(Problem description): Lines holding the string "NADH" in the listing below are to be copied.

Input records below:

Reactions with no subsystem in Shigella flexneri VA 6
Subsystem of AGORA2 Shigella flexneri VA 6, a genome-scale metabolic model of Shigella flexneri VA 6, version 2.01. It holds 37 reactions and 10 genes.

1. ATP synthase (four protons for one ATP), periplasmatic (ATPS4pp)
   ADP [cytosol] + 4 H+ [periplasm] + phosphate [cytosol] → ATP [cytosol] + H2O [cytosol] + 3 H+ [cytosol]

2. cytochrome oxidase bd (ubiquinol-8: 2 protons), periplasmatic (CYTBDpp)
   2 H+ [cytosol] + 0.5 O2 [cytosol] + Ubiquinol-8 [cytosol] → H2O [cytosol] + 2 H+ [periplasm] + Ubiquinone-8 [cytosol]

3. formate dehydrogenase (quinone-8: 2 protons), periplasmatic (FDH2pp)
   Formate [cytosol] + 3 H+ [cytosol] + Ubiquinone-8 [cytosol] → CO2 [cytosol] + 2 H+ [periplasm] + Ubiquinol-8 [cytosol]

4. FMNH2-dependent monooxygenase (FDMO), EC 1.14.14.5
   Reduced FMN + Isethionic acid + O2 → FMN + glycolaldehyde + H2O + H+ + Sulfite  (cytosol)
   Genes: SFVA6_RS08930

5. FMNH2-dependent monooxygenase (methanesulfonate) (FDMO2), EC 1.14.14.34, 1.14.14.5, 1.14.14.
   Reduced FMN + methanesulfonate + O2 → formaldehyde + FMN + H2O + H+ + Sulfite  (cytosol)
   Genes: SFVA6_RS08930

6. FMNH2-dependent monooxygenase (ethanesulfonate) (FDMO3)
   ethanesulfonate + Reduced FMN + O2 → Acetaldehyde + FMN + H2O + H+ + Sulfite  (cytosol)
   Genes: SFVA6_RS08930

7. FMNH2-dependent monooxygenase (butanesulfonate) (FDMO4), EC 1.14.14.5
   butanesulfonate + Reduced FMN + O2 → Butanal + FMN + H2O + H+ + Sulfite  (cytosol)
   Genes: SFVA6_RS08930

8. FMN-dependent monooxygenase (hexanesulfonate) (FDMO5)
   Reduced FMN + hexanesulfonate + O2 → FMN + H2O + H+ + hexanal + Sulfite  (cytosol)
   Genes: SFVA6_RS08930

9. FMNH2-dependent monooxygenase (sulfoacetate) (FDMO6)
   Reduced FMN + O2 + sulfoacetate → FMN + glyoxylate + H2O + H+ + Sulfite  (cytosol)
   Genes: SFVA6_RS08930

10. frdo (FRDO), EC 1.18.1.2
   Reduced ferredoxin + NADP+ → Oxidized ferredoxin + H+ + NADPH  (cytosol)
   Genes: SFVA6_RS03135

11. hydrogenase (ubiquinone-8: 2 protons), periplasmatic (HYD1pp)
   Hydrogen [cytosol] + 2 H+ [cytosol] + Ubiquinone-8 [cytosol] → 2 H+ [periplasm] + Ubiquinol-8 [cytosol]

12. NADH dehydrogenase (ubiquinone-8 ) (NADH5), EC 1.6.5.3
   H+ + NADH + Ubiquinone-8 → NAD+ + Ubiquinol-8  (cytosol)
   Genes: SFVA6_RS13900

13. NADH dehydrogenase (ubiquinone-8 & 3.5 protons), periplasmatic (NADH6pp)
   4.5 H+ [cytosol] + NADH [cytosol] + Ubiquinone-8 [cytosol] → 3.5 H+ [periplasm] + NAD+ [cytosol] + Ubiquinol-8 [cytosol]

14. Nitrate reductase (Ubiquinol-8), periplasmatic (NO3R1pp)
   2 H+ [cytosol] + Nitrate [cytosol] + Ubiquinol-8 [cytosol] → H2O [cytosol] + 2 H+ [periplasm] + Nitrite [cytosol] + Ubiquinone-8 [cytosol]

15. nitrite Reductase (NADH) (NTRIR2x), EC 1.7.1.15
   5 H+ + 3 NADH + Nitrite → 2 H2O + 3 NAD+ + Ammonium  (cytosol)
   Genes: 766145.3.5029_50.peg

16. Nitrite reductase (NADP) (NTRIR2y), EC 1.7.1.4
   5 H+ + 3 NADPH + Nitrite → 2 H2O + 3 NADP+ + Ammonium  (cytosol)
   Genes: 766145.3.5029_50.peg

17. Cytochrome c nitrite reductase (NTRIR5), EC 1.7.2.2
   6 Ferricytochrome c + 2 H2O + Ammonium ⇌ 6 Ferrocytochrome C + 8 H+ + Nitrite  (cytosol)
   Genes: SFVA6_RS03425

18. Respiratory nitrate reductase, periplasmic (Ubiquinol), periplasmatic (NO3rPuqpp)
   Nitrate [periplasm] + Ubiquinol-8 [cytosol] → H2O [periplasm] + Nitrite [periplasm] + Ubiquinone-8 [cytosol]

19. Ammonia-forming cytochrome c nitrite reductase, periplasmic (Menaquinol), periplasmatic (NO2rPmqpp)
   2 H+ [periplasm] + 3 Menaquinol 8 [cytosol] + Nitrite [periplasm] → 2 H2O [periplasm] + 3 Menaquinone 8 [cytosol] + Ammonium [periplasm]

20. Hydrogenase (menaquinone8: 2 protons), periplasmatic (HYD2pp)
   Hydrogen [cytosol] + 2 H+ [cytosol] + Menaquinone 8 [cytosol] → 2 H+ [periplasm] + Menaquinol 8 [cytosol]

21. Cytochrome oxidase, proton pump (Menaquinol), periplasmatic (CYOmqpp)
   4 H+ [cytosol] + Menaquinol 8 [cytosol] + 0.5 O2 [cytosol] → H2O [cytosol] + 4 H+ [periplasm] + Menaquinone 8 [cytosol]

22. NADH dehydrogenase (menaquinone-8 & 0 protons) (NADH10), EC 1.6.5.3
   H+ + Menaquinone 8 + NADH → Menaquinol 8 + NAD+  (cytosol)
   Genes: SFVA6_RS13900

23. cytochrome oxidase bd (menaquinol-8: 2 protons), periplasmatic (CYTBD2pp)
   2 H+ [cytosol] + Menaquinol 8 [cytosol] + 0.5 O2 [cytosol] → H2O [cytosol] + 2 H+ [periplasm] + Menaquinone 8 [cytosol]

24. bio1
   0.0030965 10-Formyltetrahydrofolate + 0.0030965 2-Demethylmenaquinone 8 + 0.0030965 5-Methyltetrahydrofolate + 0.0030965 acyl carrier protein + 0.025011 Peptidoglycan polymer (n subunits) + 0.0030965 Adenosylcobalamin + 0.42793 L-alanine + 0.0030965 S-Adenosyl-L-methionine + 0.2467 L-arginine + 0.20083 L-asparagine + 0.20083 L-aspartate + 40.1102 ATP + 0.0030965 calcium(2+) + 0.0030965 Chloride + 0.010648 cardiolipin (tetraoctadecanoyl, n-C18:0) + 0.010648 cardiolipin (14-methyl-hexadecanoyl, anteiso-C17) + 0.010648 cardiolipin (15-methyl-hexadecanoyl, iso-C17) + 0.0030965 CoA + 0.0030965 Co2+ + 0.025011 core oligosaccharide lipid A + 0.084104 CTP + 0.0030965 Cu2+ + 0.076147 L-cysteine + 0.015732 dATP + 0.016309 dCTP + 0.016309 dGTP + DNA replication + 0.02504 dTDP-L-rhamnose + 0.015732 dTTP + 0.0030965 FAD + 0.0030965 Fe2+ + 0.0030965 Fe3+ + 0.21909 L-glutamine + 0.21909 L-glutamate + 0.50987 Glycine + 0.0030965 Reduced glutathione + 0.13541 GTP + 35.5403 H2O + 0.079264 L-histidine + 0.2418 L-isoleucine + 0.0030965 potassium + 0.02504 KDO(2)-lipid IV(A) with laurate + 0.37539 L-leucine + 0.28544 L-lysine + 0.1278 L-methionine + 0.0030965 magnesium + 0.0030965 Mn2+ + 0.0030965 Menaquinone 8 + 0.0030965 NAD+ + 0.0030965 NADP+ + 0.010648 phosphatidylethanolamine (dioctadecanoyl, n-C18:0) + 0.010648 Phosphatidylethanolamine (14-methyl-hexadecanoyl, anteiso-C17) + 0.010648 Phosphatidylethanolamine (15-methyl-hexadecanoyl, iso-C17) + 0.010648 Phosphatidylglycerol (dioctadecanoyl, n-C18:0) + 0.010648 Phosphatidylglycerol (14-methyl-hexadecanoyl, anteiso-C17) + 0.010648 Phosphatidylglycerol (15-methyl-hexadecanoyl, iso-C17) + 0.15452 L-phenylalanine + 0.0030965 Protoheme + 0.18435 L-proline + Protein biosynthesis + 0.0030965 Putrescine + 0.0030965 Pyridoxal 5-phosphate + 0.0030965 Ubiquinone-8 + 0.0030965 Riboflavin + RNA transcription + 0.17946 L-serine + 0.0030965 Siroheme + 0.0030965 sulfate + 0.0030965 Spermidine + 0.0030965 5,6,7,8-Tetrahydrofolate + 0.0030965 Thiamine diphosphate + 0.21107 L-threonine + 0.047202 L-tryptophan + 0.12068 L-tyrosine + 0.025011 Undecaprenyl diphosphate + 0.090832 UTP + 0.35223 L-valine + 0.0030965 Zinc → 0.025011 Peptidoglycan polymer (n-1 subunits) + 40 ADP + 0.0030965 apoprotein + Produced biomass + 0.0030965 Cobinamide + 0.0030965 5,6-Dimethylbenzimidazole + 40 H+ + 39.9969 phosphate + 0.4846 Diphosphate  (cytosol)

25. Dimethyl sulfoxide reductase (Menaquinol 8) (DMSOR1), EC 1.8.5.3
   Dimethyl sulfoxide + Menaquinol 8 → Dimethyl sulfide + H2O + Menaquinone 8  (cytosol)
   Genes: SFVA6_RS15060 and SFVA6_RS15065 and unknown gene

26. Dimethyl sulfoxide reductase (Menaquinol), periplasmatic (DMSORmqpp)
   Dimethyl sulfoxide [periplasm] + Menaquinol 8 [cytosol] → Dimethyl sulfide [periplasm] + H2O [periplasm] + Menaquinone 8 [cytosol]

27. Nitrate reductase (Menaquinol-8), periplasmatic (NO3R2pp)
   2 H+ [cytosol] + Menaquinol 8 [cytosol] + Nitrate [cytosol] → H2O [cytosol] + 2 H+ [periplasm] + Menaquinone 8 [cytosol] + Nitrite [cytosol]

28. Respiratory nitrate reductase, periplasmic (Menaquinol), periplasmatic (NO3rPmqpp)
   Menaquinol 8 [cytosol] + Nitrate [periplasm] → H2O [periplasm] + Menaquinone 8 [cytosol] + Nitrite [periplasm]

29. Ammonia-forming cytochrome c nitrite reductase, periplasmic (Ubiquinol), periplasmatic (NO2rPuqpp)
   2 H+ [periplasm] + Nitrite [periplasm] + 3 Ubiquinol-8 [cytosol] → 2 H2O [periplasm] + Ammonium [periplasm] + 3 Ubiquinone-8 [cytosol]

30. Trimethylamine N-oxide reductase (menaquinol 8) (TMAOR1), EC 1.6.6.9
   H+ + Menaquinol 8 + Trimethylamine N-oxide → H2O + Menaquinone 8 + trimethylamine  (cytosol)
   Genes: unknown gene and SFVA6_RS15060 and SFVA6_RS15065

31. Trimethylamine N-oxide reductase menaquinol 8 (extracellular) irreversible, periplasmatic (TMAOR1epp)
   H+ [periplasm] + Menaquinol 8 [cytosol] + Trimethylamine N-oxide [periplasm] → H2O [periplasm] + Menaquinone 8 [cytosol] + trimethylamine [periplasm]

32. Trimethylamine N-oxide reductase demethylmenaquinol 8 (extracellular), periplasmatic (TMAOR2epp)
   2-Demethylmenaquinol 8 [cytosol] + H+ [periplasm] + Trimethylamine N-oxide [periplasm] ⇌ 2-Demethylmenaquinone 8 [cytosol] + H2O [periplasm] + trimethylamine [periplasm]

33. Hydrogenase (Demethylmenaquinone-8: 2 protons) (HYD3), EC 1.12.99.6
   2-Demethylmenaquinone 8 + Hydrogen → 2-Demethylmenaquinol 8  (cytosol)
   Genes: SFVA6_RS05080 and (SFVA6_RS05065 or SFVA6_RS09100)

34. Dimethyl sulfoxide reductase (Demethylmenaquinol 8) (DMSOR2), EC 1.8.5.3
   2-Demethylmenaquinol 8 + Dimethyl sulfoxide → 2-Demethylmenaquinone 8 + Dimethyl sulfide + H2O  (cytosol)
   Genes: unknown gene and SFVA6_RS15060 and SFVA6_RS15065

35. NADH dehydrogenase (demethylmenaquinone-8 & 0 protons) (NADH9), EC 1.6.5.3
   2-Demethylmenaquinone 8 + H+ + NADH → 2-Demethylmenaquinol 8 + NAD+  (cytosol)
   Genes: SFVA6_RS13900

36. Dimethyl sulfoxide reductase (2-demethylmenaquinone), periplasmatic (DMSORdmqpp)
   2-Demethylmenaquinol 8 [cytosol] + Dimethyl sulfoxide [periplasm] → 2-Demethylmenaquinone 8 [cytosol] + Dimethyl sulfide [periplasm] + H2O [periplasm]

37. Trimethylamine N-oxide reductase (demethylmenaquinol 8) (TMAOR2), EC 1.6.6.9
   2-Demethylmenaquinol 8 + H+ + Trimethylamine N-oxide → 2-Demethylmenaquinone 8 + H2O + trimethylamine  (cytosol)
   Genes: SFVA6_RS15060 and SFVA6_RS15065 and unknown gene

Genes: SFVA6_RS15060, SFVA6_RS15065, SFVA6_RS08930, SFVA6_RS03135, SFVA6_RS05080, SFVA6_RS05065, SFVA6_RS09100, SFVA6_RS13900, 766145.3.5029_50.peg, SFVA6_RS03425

End of Input records.

(Expected output):
12. NADH dehydrogenase (ubiquinone-8 ) (NADH5), EC 1.6.5.3
   H+ + NADH + Ubiquinone-8 → NAD+ + Ubiquinol-8  (cytosol)
13. NADH dehydrogenase (ubiquinone-8 & 3.5 protons), periplasmatic (NADH6pp)
   4.5 H+ [cytosol] + NADH [cytosol] + Ubiquinone-8 [cytosol] → 3.5 H+ [periplasm] + NAD+ [cytosol] + Ubiquinol-8 [cytosol]
15. nitrite Reductase (NADH) (NTRIR2x), EC 1.7.1.15
   5 H+ + 3 NADH + Nitrite → 2 H2O + 3 NAD+ + Ammonium  (cytosol)
22. NADH dehydrogenase (menaquinone-8 & 0 protons) (NADH10), EC 1.6.5.3
   H+ + Menaquinone 8 + NADH → Menaquinol 8 + NAD+  (cytosol)
35. NADH dehydrogenase (demethylmenaquinone-8 & 0 protons) (NADH9), EC 1.6.5.3
   2-Demethylmenaquinone 8 + H+ + NADH → 2-Demethylmenaquinol 8 + NAD+  (cytosol)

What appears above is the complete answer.